#### [The problem]
Transcribe exactly the span of lines that begins the records and ends with the line holding "directly positively regulates (+) step 3", both boundary lines included.

#### [Provided data]
FRM1 binds N6-methyladenosine (m6A)-containing mRNAs and promotes their nuclear export (Human)
GO-CAM causal activity model. Organism: Homo sapiens.
Gene products: FMR1, METTL14, METTL3, XPO1

Steps, upstream to downstream:
1. mRNA binding, enabled by METTL14 (part of RNA N6-methyladenosine methyltransferase complex) [PMID 27281194, PMID 27373337, PMID 27627798]
   occurs in: nucleus [PMID 26458103, PMID 29348140]
   part of: mRNA modification [PMID 27281194, PMID 27373337, PMID 27627798]
   directly positively regulates (+) step 2 (METTL3 mRNA m(6)A methyltransferase activity) [PMID 27281194, PMID 27373337, PMID 27627798]

2. mRNA m(6)A methyltransferase activity, enabled by METTL3 (part of RNA N6-methyladenosine methyltransferase complex) [PMID 27373337, PMID 27627798]
   occurs in: nucleus [PMID 29348140, PMID 29506078]
   part of: mRNA modification [PMID 27373337, PMID 27627798]
   directly positively regulates (+) step 3 (FMR1 N6-methyladenosine-containing RNA reader activity) [PMID 27373337, PMID 27627798]

3. N6-methyladenosine-containing RNA reader activity, enabled by FMR1 [PMID 31753916]
   occurs in: nucleus [PMID 31753916]
   part of: mRNA export from nucleus [PMID 31753916]
   directly positively regulates (+) step 4 (XPO1 nuclear export signal receptor activity) [PMID 31753916]

4. nuclear export signal receptor activity, enabled by XPO1 [PMID 31340148]
   part of: mRNA export from nucleus [PMID 31340148]
Gray2016 - The Akt switch model (BioModels BIOMD0000000854)

Organism: Mus musculus
Publication: PMID 26992575
Annotated as: GO:0043491, NCIT:C39130

This is a simple, linear, four-compartment ordinary differential equation (ODE) model Akt activation that tracks both the phosphorylation state and the physical location (cytosol, plasma membrane) of Akt.

Compartments: compartment (size 1) CL:0000000

Species
- Ac: initial 0.95; PR:000029189; GO:0005829
- Pc: initial 0; PR:000029189; PR:000037070; GO:0005829
- Ap: initial 0.05; PR:000029189; GO:0005886
- Pp: initial 0; PR:000029189; PR:000037070; GO:0005886

Reactions
1. AktP_Dephosphorylation_Cytosol: Pc => Ac
   rate = compartment * koff * Pc
   GO:0016311, GO:0005829
2. Akt_Translocation_Cytosol_PM_Insulin: Ac => Ap
   rate = compartment * Function_for_Akt_Translocation_Cytosol_PM_Insulin(alpha1, kin, Ac)
   NCIT:C89777
3. Akt_Translocation_PM_Cytosol: Ap => Ac
   rate = compartment * kin * Ap
   NCIT:C89777
4. AktP_Translocation_PM_Cytosol: Pp => Pc
   rate = compartment * kin * Pp
   NCIT:C89777
5. AktP_Translocation_Cytosol_PM_Insulin: Pc => Pp
   rate = compartment * Function_for_AktP_Translocation_Cytosol_PM_Insulin(alpha1, kin, Pc)
   NCIT:C89777
6. AktP_Dephosphorylation_PM: Pp => Ap
   rate = compartment * koff * Pp
   GO:0016311, GO:0005886
7. Akt_Phosphorylation_PM_Equilibrium: Ap => Pp
   rate = compartment * Function_for_Akt_Phosphorylation_PM_Equilibrium(beta1, koff, Ap)
   GO:0016310

Rules and equations
- Akt_Total = Ac + Ap + Pc + Pp
- Pc_Perc = 100 * Pc / Akt_Total
- Pp_Perc = 100 * Pp / Akt_Total
- P_Perc = 100 * (Pc + Pp) / Akt_Total

Functions
- Function_for_AktP_Translocation_Cytosol_PM_Insulin(alpha, kin, Pc) = alpha * kin * Pc
- Function_for_Akt_Translocation_Cytosol_PM_Insulin(alpha, kin, Ac) = alpha * kin * Ac
- Function_for_Akt_Phosphorylation_PM_Equilibrium(beta, koff, Ap) = beta * koff * Ap

Parameters
kin = 0.55; koff = 0.35; alpha1 = 0.014; alpha100 = 0.023; beta1 = 2.2
Ligand: CDH5
Organism: Homo sapiens
Protein name: Cadherin-5

Receptors in cell-cell communication lists:
1. CDH5 (Cadherin-5): listed by CellChatDB v2, CellPhoneDB v5, NicheNet v1, NicheNet v2; CDH5 signalling; cell-cell contact; KEGG: hsa04514; Adhesion by Cadherin; adhesion-adhesion
2. ACVRL1 (Activin receptor type-1-like): listed by NicheNet v1; predicted
3. EGFR (Epidermal growth factor receptor): listed by NicheNet v1; predicted
4. EPHA2 (Ephrin type-A receptor 2): listed by NicheNet v1; predicted
5. F2RL2 (Proteinase-activated receptor 3): listed by NicheNet v1; predicted
6. KDR (Vascular endothelial growth factor receptor 2): listed by NicheNet v1; predicted
7. P2RX4 (P2X purinoceptor 4): listed by NicheNet v1; predicted
8. P2RX6 (P2X purinoceptor 6): listed by NicheNet v1; predicted
9. PTPRB (Receptor-type tyrosine-protein phosphatase beta): listed by NicheNet v1; predicted
10. TGFBR1 (TGF-beta receptor type-1): listed by NicheNet v1; predicted
11. TGFBR2 (TGF-beta receptor type-2): listed by NicheNet v1; predicted
# Inosine
Organism: Mus musculus

Receptors in cell-cell communication lists:
Slc29a1 (Equilibrative nucleoside transporter 1): listed by MEBOCOST; metabolite transporter
Slc29a2 (Equilibrative nucleoside transporter 2): listed by MEBOCOST; metabolite transporter
Pathway: polypeptide chain elongation
Organism: Borrelia hermsii (strain HS1 / DAH)

Class: Protein biosynthesis

Member: Elongation factor P, gene efp (BH0214), UniProt B2RZS4
  Location: Cytoplasm
  Function: Involved in peptide bond synthesis. Stimulates efficient translation and peptide-bond synthesis on native or reconstituted 70S ribosomes in vitro. Probably functions indirectly by altering the affinity of the ribosome for aminoacyl-tRNA, thus increasing their reactivity as acceptors for peptidyl transferase.
  Evidence for the pathway: by sequence model
Polypeptide chain elongation in Dechloromonas aromatica (strain RCB)

Class: Protein biosynthesis

Member: Elongation factor P, gene efp (Daro_2035), UniProt Q47EF1
  Location: Cytoplasm
  Function: Involved in peptide bond synthesis. Stimulates efficient translation and peptide-bond synthesis on native or reconstituted 70S ribosomes in vitro. Probably functions indirectly by altering the affinity of the ribosome for aminoacyl-tRNA, thus increasing their reactivity as acceptors for peptidyl transferase.
  Evidence for the pathway: by sequence model
Pathway: polypeptide chain elongation
Organism: Candida glabrata (strain ATCC 2001 / BCRC 20586 / JCM 3761 / NBRC 0622 / NRRL Y-65 / CBS 138) (Yeast) (Nakaseomyces glabratus)

Class: Protein biosynthesis

Member: Elongation factor G, mitochondrial, gene MEF1 (CAGL0F01529g), UniProt Q6FUQ6
  Location: Mitochondrion
  Function: Mitochondrial GTPase that catalyzes the GTP-dependent ribosomal translocation step during translation elongation. During this step, the ribosome changes from the pre-translocational (PRE) to the post-translocational (POST) state as the newly formed A-site-bound peptidyl-tRNA and P-site-bound deacylated tRNA move to the P and E sites, respectively. Catalyzes the coordinated movement of the two tRNA molecules, the mRNA and conformational changes in the ribosome.
  Evidence for the pathway: by sequence model
Member: Elongation factor 3, gene TEF3 (CAGL0B03487g), UniProt O93796, EC 3.6.4.-
  ATP + H2O = ADP + phosphate + H(+) [RHEA:13065]
  Location: Cytoplasm, cytosol
  Function: Ribosome-dependent ATPase that functions in cytoplasmic translation elongation (PubMed:39247690). Required for the ATP-dependent release of deacylated tRNA from the ribosomal E-site during protein biosynthesis (By similarity). Stimulates the eEF1A-dependent binding of aminoacyl-tRNA to the ribosomal A-site, which has reduced affinity for tRNA as long as the E-site is occupied (By similarity). Assists translation termination by stimulating the release of nascent protein from the ribosome by release factors (By similarity).
  Evidence for the pathway: curator inference
Organism: Streptococcus thermophilus (strain CNRZ 1066)

Member: Elongation factor P, gene efp (str1740), UniProt Q5LY60
  Location: Cytoplasm
  Function: Involved in peptide bond synthesis. Stimulates efficient translation and peptide-bond synthesis on native or reconstituted 70S ribosomes in vitro. Probably functions indirectly by altering the affinity of the ribosome for aminoacyl-tRNA, thus increasing their reactivity as acceptors for peptidyl transferase.
  Evidence for the pathway: by sequence model

Pathway: polypeptide chain elongation (protein biosynthesis) in Streptococcus thermophilus (strain CNRZ 1066).
Organism: Vibrio cholerae serotype O1 (strain M66-2)

Member: Elongation factor P, gene efp (VCM66_2580), UniProt C3LS89
  Location: Cytoplasm
  Function: Involved in peptide bond synthesis. Alleviates ribosome stalling that occurs when 3 or more consecutive Pro residues or the sequence PPG is present in a protein, possibly by augmenting the peptidyl transferase activity of the ribosome. Modification of Lys-34 is required for alleviation.
  Evidence for the pathway: by sequence model
Member: Elongation factor protein EfpL, gene efpL (VCM66_1164), UniProt C3LLQ5
  Location: Cytoplasm
  Function: Involved in peptide bond synthesis. Alleviates ribosome stalling at di-proline-containing sequences; in rare cases stalled nascent peptides lacking di-Pro can also be rescued.
  Evidence for the pathway: by sequence model

Pathway: polypeptide chain elongation (protein biosynthesis) in Vibrio cholerae serotype O1 (strain M66-2).
Pathway: polypeptide chain elongation
Organism: Shewanella denitrificans (strain OS217 / ATCC BAA-1090 / DSM 15013)

Class: Protein biosynthesis

Member: Elongation factor P, gene efp (Sden_1992), UniProt Q12MQ1
  Location: Cytoplasm
  Function: Involved in peptide bond synthesis. Stimulates efficient translation and peptide-bond synthesis on native or reconstituted 70S ribosomes in vitro. Probably functions indirectly by altering the affinity of the ribosome for aminoacyl-tRNA, thus increasing their reactivity as acceptors for peptidyl transferase.
  Evidence for the pathway: by sequence model
Polypeptide chain elongation in Sphingopyxis alaskensis (strain DSM 13593 / LMG 18877 / RB2256) (Sphingomonas alaskensis)

Class: Protein biosynthesis

Member: Elongation factor P, gene efp (Sala_1314), UniProt Q1GTJ4
  Location: Cytoplasm
  Function: Involved in peptide bond synthesis. Stimulates efficient translation and peptide-bond synthesis on native or reconstituted 70S ribosomes in vitro. Probably functions indirectly by altering the affinity of the ribosome for aminoacyl-tRNA, thus increasing their reactivity as acceptors for peptidyl transferase.
  Evidence for the pathway: by sequence model
Lysosomal storage disease
KEGG disease H01425
Category: Inherited metabolic disorder

Lysosomal storage diseases (LSDs) are a group of inherited diseases that are characterised by the intracellular accumulation of incompletely degraded macromolecules. They result from a genetic defect in cellular transport or metabolism of molecules within the lysosome. Most of the patients with a LSD are born apparently healthy and the symptoms develop progressively. Treatment is directed toward symptomatic care of secondary complications for most of these diseases. For some individuals, hematopoietic stem cell transplantation or enzyme-replacement therapy can be effective. LSDs are divided into the following 5 groups. For details, please refer to the each entry. 1. Defects in glycan degradation: Fabry disease, Mucopolysaccharidosis, Glycoproteinoses, Defects in the degradation of sulfatide, Defects in the degradation of ganglioside, Pompe disease, Prosaposin deficiency 2. Defects in lipid degradation: Defects in the degradation of sphingomyelin, Wolman disease 3. Defects in protein degradation: Neuronal ceroid lipofuscinosis, Lysosomal cysteine protease deficiencies, Acid phosphatase deficiency 4. Defects in lysosomal transporters: Cystinosis, Sialuria, Danon disease 5. Defects in lysosomal trafficking: Niemann-Pick disease type C, Mucolipidosis II, III, and IV, Neuronal ceroid lipofuscinosis, Hermansky-Pudlak syndrome, Chediak-Higashi syndrome

Subgroups:
Mucopolysaccharidosis
Glycoproteinoses
Sphingolipidosis
Pompe disease
Prosaposin deficiency
Wolman disease
Neuronal ceroid lipofuscinosis
Lysosomal cysteine protease deficiencies
Acid phosphatase deficiency
Cystinosis
Sialuria
Danon disease
Defects in lysosomal trafficking

Classification:
Human diseases in ICD-11 classification > 05 Endocrine, nutritional or metabolic diseases > Metabolic disorders > Inborn errors of metabolism > 5C56  Lysosomal diseases

Cross-references:
ICD-11: 5C56
ICD-10: E70 E72 E74 E75 E76 E77 E83 Q82
MeSH: D016464

References:
Heese BA. Current strategies in the management of lysosomal storage diseases. Semin Pediatr Neurol 15:119-26 (2008) doi:10.1016/j.spen.2008.05.005
Organism: Homo sapiens

Regulation collected from pathway and interaction resources:
MAPK7 (Mitogen-activated protein kinase 7) acts on [this gene product] [Kinexus; PMID 11254654]
PDK1 ([Pyruvate dehydrogenase (acetyl-transferring)] kinase isozyme 1, mitochondrial) acts on [this gene product] [Kinexus; PMID 12177059]

Intercellular roles and location: intracellular, receptor

Target: SBK3
Identifier: P0C264
Protein name: Uncharacterized serine/threonine-protein kinase SBK3
Curated chemical-gene interactions, Comparative Toxicogenomics Database
Organism: Tetranychus urticae

The compound results in increased activity of protein:
- RDL (PMID 22330756)

Interactions in context:
- bifenazate promotes the reaction [the compound results in increased activity of RDL protein] (PMID 22330756)
- diazene promotes the reaction [the compound results in increased activity of RDL protein] (PMID 22330756)

Compound: gamma-Aminobutyric Acid (MeSH D005680)
Major downstream signaling pathway of mTORC1 and mTORC2
Role of mTOR in Glucose and Lipid Metabolism. Zhuo Mao, et al. Int J Mol Sci. 2018 Jul;19(7):2043. PMC6073766, Figure 1

The protein components and the major downstream signaling pathway of mTORC1 and mTORC2. Simplified illustration of the protein components of mTORC1 and mTORC2 complex. Activation of mTORC1 promotes protein synthesis, nucleotide synthesis, lipogenesis, glycolysis, and inhibits autophagy and lysosome biogenesis. Alternatively, mTORC2 regulates cell survival/glucose metabolism and cytoskeletal remodeling.

Automatic matches of the figure's words to Homo sapiens gene names (unchecked): DEPTOR, ULK1, TFEB, MTHFD2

#### [Answer to this task]
FRM1 binds N6-methyladenosine (m6A)-containing mRNAs and promotes their nuclear export (Human)
GO-CAM causal activity model. Organism: Homo sapiens.
Gene products: FMR1, METTL14, METTL3, XPO1

Steps, upstream to downstream:
1. mRNA binding, enabled by METTL14 (part of RNA N6-methyladenosine methyltransferase complex) [PMID 27281194, PMID 27373337, PMID 27627798]
   occurs in: nucleus [PMID 26458103, PMID 29348140]
   part of: mRNA modification [PMID 27281194, PMID 27373337, PMID 27627798]
   directly positively regulates (+) step 2 (METTL3 mRNA m(6)A methyltransferase activity) [PMID 27281194, PMID 27373337, PMID 27627798]

2. mRNA m(6)A methyltransferase activity, enabled by METTL3 (part of RNA N6-methyladenosine methyltransferase complex) [PMID 27373337, PMID 27627798]
   occurs in: nucleus [PMID 29348140, PMID 29506078]
   part of: mRNA modification [PMID 27373337, PMID 27627798]
   directly positively regulates (+) step 3 (FMR1 N6-methyladenosine-containing RNA reader activity) [PMID 27373337, PMID 27627798]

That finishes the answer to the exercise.